## PROBLEM REQUIREMENTS
Read through the lines below and copy the ones holding the string "octaprenylbenzoate".

[Entries taken from a collection]
Ubiquinone and other terpenoid-quinone biosynthesis in Streptomyces hygroscopicus subsp. jinggangensis TL01
Subsystem of Path2Models BMID000000142575, a genome-scale metabolic model of Streptomyces hygroscopicus subsp. jinggangensis TL01. It holds 12 reactions and 13 genes.
The model assigns no subsystems; reactions are grouped by the KEGG pathway of their KEGG reaction. Arrows are two-way because the pipeline did not curate directions.

- H(+) + 4-Hydroxy-3-polyprenylbenzoate <=> CO(2) + 2-Polyprenylphenol in the intracellular. 4-hydroxy-3-polyprenylbenzoate carboxy-lyase (EC 4.1.1.-), encoded by SHJGH_1252 or SHJGH_5430 or SHJGH_5432. KEGG R04985.
- H(+) + 4-hydroxy-3-octaprenylbenzoate <=> CO(2) + 2-octaprenylphenol in the intracellular. 3-octaprenyl-4-hydroxybenzoate carboxy-lyase (EC 4.1.1.-), encoded by SHJGH_1252 or SHJGH_5430 or SHJGH_5432. KEGG R04986.
- CO(2) + homogentisate <=> 3-(4-hydroxyphenyl)pyruvate + dioxygen in the intracellular. 4-Hydroxyphenylpyruvate:oxygen oxidoreductase (hydroxylating,decarboxylating) (EC 1.13.11.27), encoded by SHJGH_4168 or SHJGH_7330. KEGG R02521.
- 2-oxoglutarate + L-tyrosine zwitterion <=> 3-(4-hydroxyphenyl)pyruvate + L-glutamate in the intracellular. L-tyrosine:2-oxoglutarate aminotransferase (EC 2.6.1.1, 2.6.1.5, 2.6.1.57, 2.6.1.9), encoded by SHJGH_3083 or SHJGH_3296 or SHJGH_4896. KEGG R00734.
- H(+) + Phylloquinone + S-adenosyl-L-homocysteine <=> S-adenosyl-L-methionine + demethylphylloquinone in the intracellular. R06859 (EC 2.1.1.163), encoded by SHJGH_5459. KEGG R06859.
- H(+) + S-adenosyl-L-homocysteine + Menaquinone <=> S-adenosyl-L-methionine + 2-Demethylmenaquinone in the intracellular. S-adenosyl-L-methione:demethylmenaquinone methyltransferase (EC 2.1.1.163), encoded by SHJGH_5459. KEGG R04993.
- S-adenosyl-L-homocysteine + 2-Polyprenyl-3-methyl-6-methoxy-1,4-benzoquinone <=> S-adenosyl-L-methionine + 2-Polyprenyl-6-methoxy-1,4-benzoquinone in the intracellular. R08774 (EC 2.1.1.201), encoded by SHJGH_5459. KEGG R08774.
- H(+) + S-adenosyl-L-homocysteine + 2-Octaprenyl-3-methyl-6-methoxy-1,4-benzoquinone <=> S-adenosyl-L-methionine + 6-methoxy-2-octaprenyl-1,4-benzoquinone in the intracellular. methyltransferase (EC 2.1.1.163, 2.1.1.201), encoded by SHJGH_5459. KEGG R04990.
- H(+) + NADH(2-) + Menaquinone <=> NAD(+) + Menaquinol in the intracellular. NADH:menaquinone oxidoreductase (EC 1.6.5.2), encoded by SHJGH_0131. KEGG R02964.
- H(+) + NADH(2-) + Phylloquinone <=> phyllohydroquinone + NAD(+) in the intracellular. NADH:phylloquinone oxidoreductase (EC 1.6.5.2), encoded by SHJGH_0131. KEGG R03816.
- H(+) + diphosphate(3-) + 4-Hydroxy-3-polyprenylbenzoate <=> 4-hydroxybenzoate + all-trans-Polyprenyl diphosphate in the intracellular. Polyisopentenylpyrolinate:4-hydroxybenzoate nonaprenyltransferase (EC 2.5.1.-, 2.5.1.39), encoded by SHJGH_0296 or SHJGH_0557 or SHJGH_5431. KEGG R05000.
- 4-hydroxybenzoate + all-trans-Octaprenyl diphosphate <=> diphosphate(3-) + 4-hydroxy-3-octaprenylbenzoate in the intracellular. all-trans-octaprenyl-diphosphate:4-hydroxybenzoate 3-octaprenyltransferase (EC 2.5.1.-, 2.5.1.39), encoded by SHJGH_0296 or SHJGH_0557 or SHJGH_5431. KEGG R05615.

Genes: SHJGH_1252, SHJGH_5430, SHJGH_5432, SHJGH_4168, SHJGH_7330, SHJGH_0296, SHJGH_0557, SHJGH_5431, SHJGH_5459, SHJGH_0131, SHJGH_3083, SHJGH_3296, SHJGH_4896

## SOLUTION TO THIS PROBLEM
- H(+) + 4-hydroxy-3-octaprenylbenzoate <=> CO(2) + 2-octaprenylphenol in the intracellular. 3-octaprenyl-4-hydroxybenzoate carboxy-lyase (EC 4.1.1.-), encoded by SHJGH_1252 or SHJGH_5430 or SHJGH_5432. KEGG R04986.
- 4-hydroxybenzoate + all-trans-Octaprenyl diphosphate <=> diphosphate(3-) + 4-hydroxy-3-octaprenylbenzoate in the intracellular. all-trans-octaprenyl-diphosphate:4-hydroxybenzoate 3-octaprenyltransferase (EC 2.5.1.-, 2.5.1.39), encoded by SHJGH_0296 or SHJGH_0557 or SHJGH_5431. KEGG R05615.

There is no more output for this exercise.